[Records excerpted from a collection]
----------------
Fructose and mannose metabolism in Cedecea davisae DSM 4568
Subsystem of 566551.12 (emmamglass/ProbioticsAndWomensHealth), a genome-scale metabolic model of Cedecea davisae DSM 4568. It holds 19 reactions and 37 genes.
The model file names no subsystems; reactions are grouped by the subsystem or pathway that their identifiers have in BiGG, VMH, KEGG or MetaCyc.

reaction | equation | compartment | EC | gene rule | PMID
Protein-N(pai)-phosphohistidine:sugar N(pai)-phosphotransferase | beta-D-Mannose + Protein N-pros-phosphohistidine <-> D-mannose-6-phosphate + Protein histidine | cytosol | 2.7.1.69 | lalw:BTM29_03550 or cnt:JT31_22110 or cem:LH23_19110 or kmi:VW41_13065 | -
D-mannose-6-phosphate aldose-ketose-isomerase | D-mannose-6-phosphate <-> 6-O-phosphonato-beta-D-fructofuranose | cytosol | 5.3.1.8 | cnt:JT31_03005 | -
ATP:D-fructose 6-phosphotransferase | ATP + D-Fructose <-> ADP + H+ + 6-O-phosphonato-beta-D-fructofuranose | cytosol | 2.7.1.1, 2.7.1.4 | kmi:VW41_11300 or cnt:JT31_07670 | -
D-Mannitol-1-Phosphate:Nad+ 5-Oxidoreductase | D-mannitol-1-phosphate + NAD <-> NADH + H+ + 6-O-phosphonato-beta-D-fructofuranose | cytosol | 1.1.1.140 | cem:LH23_04395 | -
D-allulose-6-phosphate 3-epimerase | Allulose 6-phosphate <-> 6-O-phosphonato-beta-D-fructofuranose | cytosol | 5.1.3.- | cnt:JT31_10790 | -
D-Mannose 6-phosphate 1,6-phosphomutase | D-Mannose1-phosphate <-> D-mannose-6-phosphate | cytosol | 5.4.2.8 | cnt:JT31_20410 or cem:LH23_20590 | -
Protein-N(pai)-phosphohistidine:sugar N(pai)-phosphotransferase | D-Mannitol + Protein N-pros-phosphohistidine <-> 1-O-phosphonato-D-mannitol + Protein histidine | cytosol | 2.7.1.69 | hau:Haur_1527 or cnt:JT31_13305 or dat:HRM2_08670 | -
Protein-N(pai)-phosphohistidine:sugar N(pai)-phosphotransferase | D-Fructose + Protein N-pros-phosphohistidine <-> D-fructose-1-phosphate + Protein histidine | cytosol | 2.7.1.69 | lwe:lwe0386 or ciu:G4D55_20145 or ciu:G4D55_00265 or cen:LH86_19845 or cen:LH86_18650 | -
D-Fructose 1-phosphate D-glyceraldehyde-3-phosphate-lyase | D-fructose-1-phosphate <-> D-Glyceraldehyde + Glycerone-phosphate | cytosol | 4.1.2.13 | cem:LH23_20855 or dov:DSCO28_33870 or cnt:JT31_15935 | -
ATP:D-glyceraldehyde 3-phosphotransferase | ATP + D-Glyceraldehyde <-> ADP + H+ + Glyceraldehyde3-phosphate | cytosol | 2.7.1.28 | bage:BADSM9389_05450 | -
Fructose-1-Phosphate Kinase | ATP + D-fructose-1-phosphate <-> ADP + H+ + D-fructose-1,6-bisphosphate | cytosol | 2.7.1.56 | kmi:VW41_15260 | -
D-Glucitol:NAD+ 2-oxidoreductase | Sorbitol + NAD <-> NADH + H+ + D-Fructose | cytosol | 1.1.1.124, 1.1.1.138, 1.1.1.14 | lpil:LIP_2200 | -
D-Mannitol:NAD+ 2-oxidoreductase | NAD + D-Mannitol <-> NADH + H+ + D-Fructose | cytosol | 1.1.1.11, 1.1.1.124, 1.1.1.138 | cen:LH86_20320 or psts:E05_23030 | -
alpha-D-Glucose aldose-ketose-isomerase | ALPHA-D-GLUCOSE <-> D-Fructose | cytosol | 5.3.1.5 | cnt:JT31_12730 or cohn:KCTCHS21_33930 | -
beta-D-Fructan fructohydrolase | Levan + H2O <-> D-Fructose | cytosol | 3.2.1.80 | marf:CJ739_2575 | -
D-Allose-6-Phosphate Aldose-Ketose-Isomerase | D-Allose 6-phosphate <-> Allulose 6-phosphate | cytosol | 5.3.1.- | pcay:FRD00_24375 or hor:Hore_17930 or clap:NCTC11466_04234 | -
Mannose-1-Phosphate Guanylyltransferase | D-Mannose1-phosphate + GTP -> PPi + GDP-mannose | cytosol | 2.7.7.13 | kmi:VW41_14710 or clap:NCTC11466_01502 | -
GDP-D-mannose 4,6-dehydratase | GDP-mannose -> GDP-4-dehydro-D-rhamnose + H2O | cytosol | 4.2.1.47 | cnt:JT31_20385 | -
GDP-L-fucose synthase | NADPH + H+ + GDP-4-dehydro-D-rhamnose <-> GDP-L-fucose + NADP | cytosol | 1.1.1.271 | clap:NCTC11466_01499 | -

Genes: lalw:BTM29_03550, cnt:JT31_22110, cem:LH23_19110, kmi:VW41_13065, cnt:JT31_03005, kmi:VW41_11300, cnt:JT31_07670, hau:Haur_1527, cnt:JT31_13305, dat:HRM2_08670, lpil:LIP_2200, pcay:FRD00_24375, hor:Hore_17930, clap:NCTC11466_04234, lwe:lwe0386, ciu:G4D55_20145, ciu:G4D55_00265, cen:LH86_19845, cen:LH86_18650, cem:LH23_20855, dov:DSCO28_33870, cnt:JT31_15935, kmi:VW41_15260, cem:LH23_04395, kmi:VW41_14710, clap:NCTC11466_01502, cnt:JT31_20385, cnt:JT31_10790, cen:LH86_20320, psts:E05_23030, cnt:JT31_12730, cohn:KCTCHS21_33930, cnt:JT31_20410, cem:LH23_20590, bage:BADSM9389_05450, marf:CJ739_2575, clap:NCTC11466_01499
----------------
▸ **Exercise**
Look above for the line holding "D-allulose-6-phosphate 3-epimerase |" and the line holding "ATP:D-glyceraldehyde 3-phosphotransferase |". Retype both, and every line between them, word for word and nothing else.

▸ **Response area**
D-allulose-6-phosphate 3-epimerase | Allulose 6-phosphate <-> 6-O-phosphonato-beta-D-fructofuranose | cytosol | 5.1.3.- | cnt:JT31_10790 | -
D-Mannose 6-phosphate 1,6-phosphomutase | D-Mannose1-phosphate <-> D-mannose-6-phosphate | cytosol | 5.4.2.8 | cnt:JT31_20410 or cem:LH23_20590 | -
Protein-N(pai)-phosphohistidine:sugar N(pai)-phosphotransferase | D-Mannitol + Protein N-pros-phosphohistidine <-> 1-O-phosphonato-D-mannitol + Protein histidine | cytosol | 2.7.1.69 | hau:Haur_1527 or cnt:JT31_13305 or dat:HRM2_08670 | -
Protein-N(pai)-phosphohistidine:sugar N(pai)-phosphotransferase | D-Fructose + Protein N-pros-phosphohistidine <-> D-fructose-1-phosphate + Protein histidine | cytosol | 2.7.1.69 | lwe:lwe0386 or ciu:G4D55_20145 or ciu:G4D55_00265 or cen:LH86_19845 or cen:LH86_18650 | -
D-Fructose 1-phosphate D-glyceraldehyde-3-phosphate-lyase | D-fructose-1-phosphate <-> D-Glyceraldehyde + Glycerone-phosphate | cytosol | 4.1.2.13 | cem:LH23_20855 or dov:DSCO28_33870 or cnt:JT31_15935 | -
ATP:D-glyceraldehyde 3-phosphotransferase | ATP + D-Glyceraldehyde <-> ADP + H+ + Glyceraldehyde3-phosphate | cytosol | 2.7.1.28 | bage:BADSM9389_05450 | -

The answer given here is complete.